PROBLEM TO WORK ON: Print each line from the start of the records below up through the line where "Identifier: A0A0G2JVP1" is found, exactly as given.

*** Block opens ***

Organism: Rattus norvegicus (translated from human by orthology)

Regulation collected from pathway and interaction resources:
- Signalling regulators without a cited paper, each activates [this gene product]: Tp53 [Wang]
- A0A0G2JSI8 regulates transcription of [this gene product] [HTRIdb; PMID 20610535]
- Binding partners, no direction known: Cdc42 [SPIKE; PMID 20936779]; Map3k7 [HINT, HPRD; PMID 17709393, 18286207]

Target: Vrk2
Identifier: A0A0G2JVP1
One subsystem of Gut microbiome atlas model msp_1373, a genome-scale metabolic model of unclassified Clostridiales 2 (metagenomic species pangenome msp_1373): 46 reactions.
The model file names no subsystems; reactions are grouped by the subsystem or pathway that their identifiers have in BiGG, VMH, KEGG or MetaCyc.

reaction | equation | compartment | EC | gene rule | PMID
Acetyl-CoA:carbon-dioxide ligase (ADP-forming) | ATP + Acetyl-CoA + H2CO3 ⇌ ADP + Phosphate + H+ + Malonyl-CoA | cytosol | 6.4.1.2 | - | -
malonyl-ACP:[acyl-carrier-protein] transferase | Malonyl-CoA + ACP ⇌ CoA + Malonyl-acyl-carrierprotein- | cytosol | 2.3.1.0, 2.3.1.39, 2.3.1.85, 2.3.1.86 | - | -
Octanoyl-[acyl-carrier protein]:malonyl-[acyl-carrier-protein] | H+ + Octanoyl-ACP + Malonyl-acyl-carrierprotein- → CO2 + 3-oxodecanoyl-acp + ACP | cytosol | 2.3.1.41, 2.3.1.85, 2.3.1.86, 2.3.1.179, 2.3.1.180 | - | -
(3R)-3-Hydroxydecanoyl-[acyl-carrier-protein]:NADP+ oxidoreductase | NADPH + H+ + 3-oxodecanoyl-acp → NADP + (R)-3-Hydroxydecanoyl-[acyl-carrier protein] | cytosol | 1.1.1.100, 2.3.1.85, 2.3.1.86 | - | -
(3R)-3-Hydroxybutanoyl-[acyl-carrier-protein] hydro-lyase | (R)-3-Hydroxydecanoyl-[acyl-carrier protein] ⇌ H2O + (2E)-Decenoyl-[acp] | cytosol | 2.3.1.85, 2.3.1.86, 4.2.1.58, 4.2.1.60, 4.2.1.61 | - | -
Decanoyl-[acyl-carrier protein]:malonyl-CoA | NADH + H+ + (2E)-Decenoyl-[acp] → NAD + Decanoyl-ACP | cytosol | 1.3.1.9, 2.3.1.86 | - | -
Decanoyl-[acyl-carrier protein]:malonyl-[acyl-carrier-protein] | H+ + Decanoyl-ACP + Malonyl-acyl-carrierprotein- → CO2 + 3-oxododecanoyl-acp + ACP | cytosol | 2.3.1.41, 2.3.1.85, 2.3.1.86, 2.3.1.179, 2.3.1.180 | - | -
(3R)-3-Hydroxydodecanoyl-[acyl-carrier-protein]:NADP+ oxidoreductase | NADPH + H+ + 3-oxododecanoyl-acp → NADP + D-3-Hydroxydodecanoyl-[acp] | cytosol | 1.1.1.100, 2.3.1.85, 2.3.1.86 | - | -
(3R)-3-Hydroxybutanoyl-[acyl-carrier-protein] hydro-lyase | D-3-Hydroxydodecanoyl-[acp] ⇌ H2O + (2E)-Dodecenoyl-[acp] | cytosol | 2.3.1.85, 2.3.1.86, 4.2.1.58, 4.2.1.60, 4.2.1.61 | - | -
Dodecanoyl-[acyl-carrier protein]:malonyl-CoA | NADH + H+ + (2E)-Dodecenoyl-[acp] → NAD + Dodecanoyl-ACP | cytosol | 1.3.1.9, 2.3.1.86 | - | -
dodecanoyl-[acyl-carrier-protein]:malonyl-[acyl-carrier-protein] | H+ + Dodecanoyl-ACP + Malonyl-acyl-carrierprotein- → CO2 + 3-oxotetradecanoyl-acp + ACP | cytosol | 2.3.1.41, 2.3.1.85, 2.3.1.86, 2.3.1.179, 2.3.1.180 | - | -
(3R)-3-Hydroxytetradecanoyl-[acyl-carrier-protein]:NADP+ | NADPH + H+ + 3-oxotetradecanoyl-acp → NADP + HMA | cytosol | 1.1.1.100, 2.3.1.85, 2.3.1.86 | - | -
(3R)-3-Hydroxypalmitoyl-[acyl-carrier-protein] hydro-lyase | HMA ⇌ H2O + (2E)-Tetradecenoyl-[acp] | cytosol | 2.3.1.85, 2.3.1.86, 4.2.1.61 | - | -
Tetradecanoyl-[acyl-carrier protein]:malonyl-CoA | NADH + H+ + (2E)-Tetradecenoyl-[acp] → NAD + Myristoyl-ACP | cytosol | 1.3.1.9, 2.3.1.86 | - | -
Tetradecanoyl-[acyl-carrier protein]:malonyl-[acyl-carrier-protein] | H+ + Myristoyl-ACP + Malonyl-acyl-carrierprotein- → CO2 + 3-oxohexadecanoyl-acp + ACP | cytosol | 2.3.1.41, 2.3.1.85, 2.3.1.86, 2.3.1.179, 2.3.1.180 | - | -
(3R)-3-Hydroxypalmitoyl-[acyl-carrier-protein]:NADP+ oxidoreductase | NADPH + H+ + 3-oxohexadecanoyl-acp → NADP + R-3-hydroxypalmitoyl-acyl-carrierprotein- | cytosol | 1.1.1.100, 2.3.1.85, 2.3.1.86 | - | -
(3R)-3-Hydroxypalmitoyl-[acyl-carrier-protein] hydro-lyase | R-3-hydroxypalmitoyl-acyl-carrierprotein- ⇌ H2O + (2E)-Hexadecenoyl-[acp] | cytosol | 2.3.1.85, 2.3.1.86, 4.2.1.61 | - | -
Hexadecanoyl-[acyl-carrier protein]:malonyl-CoA | NADH + H+ + (2E)-Hexadecenoyl-[acp] → NAD + hexadecanoyl-acp | cytosol | 1.3.1.9, 2.3.1.86 | - | -
Hexadecanoyl-[acyl-carrier protein:malonyl-CoA | NADPH + H+ + (2E)-Hexadecenoyl-[acp] → NADP + hexadecanoyl-acp | cytosol | 1.3.1.10, 2.3.1.85 | - | -
Tetradecanoyl-[acyl-carrier protein]:malonyl-CoA | NADPH + H+ + (2E)-Tetradecenoyl-[acp] → NADP + Myristoyl-ACP | cytosol | 1.3.1.10, 2.3.1.85 | - | -
Dodecanoyl-[acyl-carrier-protein] hydrolase | H2O + Dodecanoyl-ACP → H+ + ddca + ACP | cytosol | 3.1.2.21, 3.1.2.14 | - | -
Dodecanoyl-[acyl-carrier protein]: malonyl-CoA | NADPH + H+ + (2E)-Dodecenoyl-[acp] → NADP + Dodecanoyl-ACP | cytosol | 1.3.1.10, 2.3.1.85 | - | -
fatty-acyl-ACP hydrolase | H2O + Decanoyl-ACP → H+ + Decanoate + ACP | cytosol | 3.1.2.14, 3.1.2.- | - | -
Decanoyl-[acyl-carrier protein]:malonyl-CoA | NADPH + H+ + (2E)-Decenoyl-[acp] → NADP + Decanoyl-ACP | cytosol | 1.3.1.10, 2.3.1.85 | - | -
butyryl-[acyl-carrier protein]:malonyl-[acyl-carrier-protein] | H+ + Butyryl-ACP + Malonyl-acyl-carrierprotein- → CO2 + 3-Oxohexanoyl-[acp] + ACP | cytosol | 2.3.1.41, 2.3.1.85, 2.3.1.86, 2.3.1.179, 2.3.1.180 | - | -
(3R)-3-Hydroxyhexanoyl-[acyl-carrier-protein]:NADP+ oxidoreductase | NADPH + H+ + 3-Oxohexanoyl-[acp] → NADP + D-3-Hydroxyhexanoyl-[acp] | cytosol | 1.1.1.100, 2.3.1.85, 2.3.1.86 | - | -
(3R)-3-Hydroxybutanoyl-[acyl-carrier-protein] hydro-lyase | D-3-Hydroxyhexanoyl-[acp] ⇌ H2O + (2E)-Hexenoyl-[acp] | cytosol | 2.3.1.85, 2.3.1.86, 4.2.1.58 | - | -
Hexanoyl-[acyl-carrier protein]:malonyl-CoA | NADH + H+ + (2E)-Hexenoyl-[acp] → NAD + Hexanoyl-ACP | cytosol | 1.3.1.9, 2.3.1.86 | - | -
hexanoyl-[acyl-carrier protein]:malonyl-[acyl-carrier-protein] | H+ + Hexanoyl-ACP + Malonyl-acyl-carrierprotein- → CO2 + 3-oxooctanoyl-acp + ACP | cytosol | 2.3.1.41, 2.3.1.85, 2.3.1.86, 2.3.1.179, 2.3.1.180 | - | -
(3R)-3-Hydroxyoctanoyl-[acyl-carrier-protein]:NADP+ oxidoreductase | NADPH + H+ + 3-oxooctanoyl-acp → NADP + (R)-3-Hydroxyoctanoyl-[acyl-carrier protein] | cytosol | 1.1.1.100, 2.3.1.85, 2.3.1.86 | - | -
(3R)-3-Hydroxybutanoyl-[acyl-carrier-protein] hydro-lyase | (R)-3-Hydroxyoctanoyl-[acyl-carrier protein] ⇌ H2O + (2E)-Octenoyl-[acp] | cytosol | 2.3.1.85, 2.3.1.86, 4.2.1.58, 4.2.1.59, 4.2.1.61 | - | -
Octanoyl-[acyl-carrier protein]:malonyl-CoA | NADH + H+ + (2E)-Octenoyl-[acp] → NAD + Octanoyl-ACP | cytosol | 1.3.1.9, 2.3.1.86 | - | -
fatty-acyl-ACP hydrolase | H2O + Octanoyl-ACP → H+ + octanoate + ACP | cytosol | 3.1.2.14, 3.1.2.- | - | -
Octanoyl-[acyl-carrier protein]:malonyl-CoA | NADPH + H+ + (2E)-Octenoyl-[acp] → NADP + Octanoyl-ACP | cytosol | 1.3.1.10, 2.3.1.85 | - | -
Hexanoyl-[acyl-carrier protein]:oxoacyl- and enoyl-reducing and | NADPH + H+ + (2E)-Hexenoyl-[acp] → NADP + Hexanoyl-ACP | cytosol | 1.3.1.10, 2.3.1.85 | - | -
Acyl-[acyl-carrier-protein]:malonyl-[acyl-carrier-protein] | H+ + Malonyl-acyl-carrierprotein- + Acetyl-ACP → CO2 + Acetoacetyl-ACP + ACP | cytosol | 2.3.1.41, 2.3.1.85, 2.3.1.86, 2.3.1.179, 2.3.1.180 | - | -
(3R)-3-Hydroxybutanoyl-[acyl-carrier protein]:NADP+ oxidoreductase | NADP + (R)-3-Hydroxybutanoyl-[acyl-carrier protein] ⇌ NADPH + H+ + Acetoacetyl-ACP | cytosol | 1.1.1.100, 2.3.1.85, 2.3.1.86 | - | -
Palmitate:CoA ligase (AMP-forming) | ATP + CoA + H+ + Palmitate → PPi + AMP + Palmitoyl-CoA | cytosol | 6.2.1.3 | - | -
(3R)-3-Hydroxybutanoyl-[acyl-carrier-protein] hydro-lyase | (R)-3-Hydroxybutanoyl-[acyl-carrier protein] ⇌ H2O + But-2-enoyl-[acyl-carrier protein] | cytosol | 4.2.1.58 | - | -
Butyryl-[acyl-carrier protein]:malonyl-CoA | NADH + H+ + But-2-enoyl-[acyl-carrier protein] → NAD + Butyryl-ACP | cytosol | 1.3.1.9, 2.3.1.86 | - | -
Butyryl-[acyl-carrier protein]:malonyl-CoA | NADPH + H+ + But-2-enoyl-[acyl-carrier protein] → NADP + Butyryl-ACP | cytosol | 1.3.1.10 | - | -
Oleoyl-[acyl-carrier-protein] hydrolase | H2O + Octadecenoyl-ACP → H+ + Oleate + ACP | cytosol | 3.1.2.14 | - | -
3oxoacyl-acp reductase (c18:0) | NADPH + H+ + 3-Oxostearoyl-[acp] → NADP + 3-Hydroxystearoyl-[acp] | cytosol | 1.1.1.100 | - | -
3hydroxyacyl-acp dehydratase (c18:0) | H2O + (2E)-Octadecenoyl-[acp] → 3-Hydroxystearoyl-[acp] | cytosol | 4.2.1.- | - | -
rxn07579 | NADH + H+ + (2E)-Octadecenoyl-[acp] → NAD + Stearoyl-[acyl-carrier protein] | cytosol | 1.3.1.- | - | -
fatty-acyl-ACP hydrolase | H2O + Octadecanoyl-ACP → H+ + ocdca + ACP | cytosol | 3.1.2.14 | - | -

Subsystem: Fatty acid biosynthesis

*** Block closes ***

REPLY TO THE EXERCISE:
Organism: Rattus norvegicus (translated from human by orthology)

Regulation collected from pathway and interaction resources:
- Signalling regulators without a cited paper, each activates [this gene product]: Tp53 [Wang]
- A0A0G2JSI8 regulates transcription of [this gene product] [HTRIdb; PMID 20610535]
- Binding partners, no direction known: Cdc42 [SPIKE; PMID 20936779]; Map3k7 [HINT, HPRD; PMID 17709393, 18286207]

Target: Vrk2
Identifier: A0A0G2JVP1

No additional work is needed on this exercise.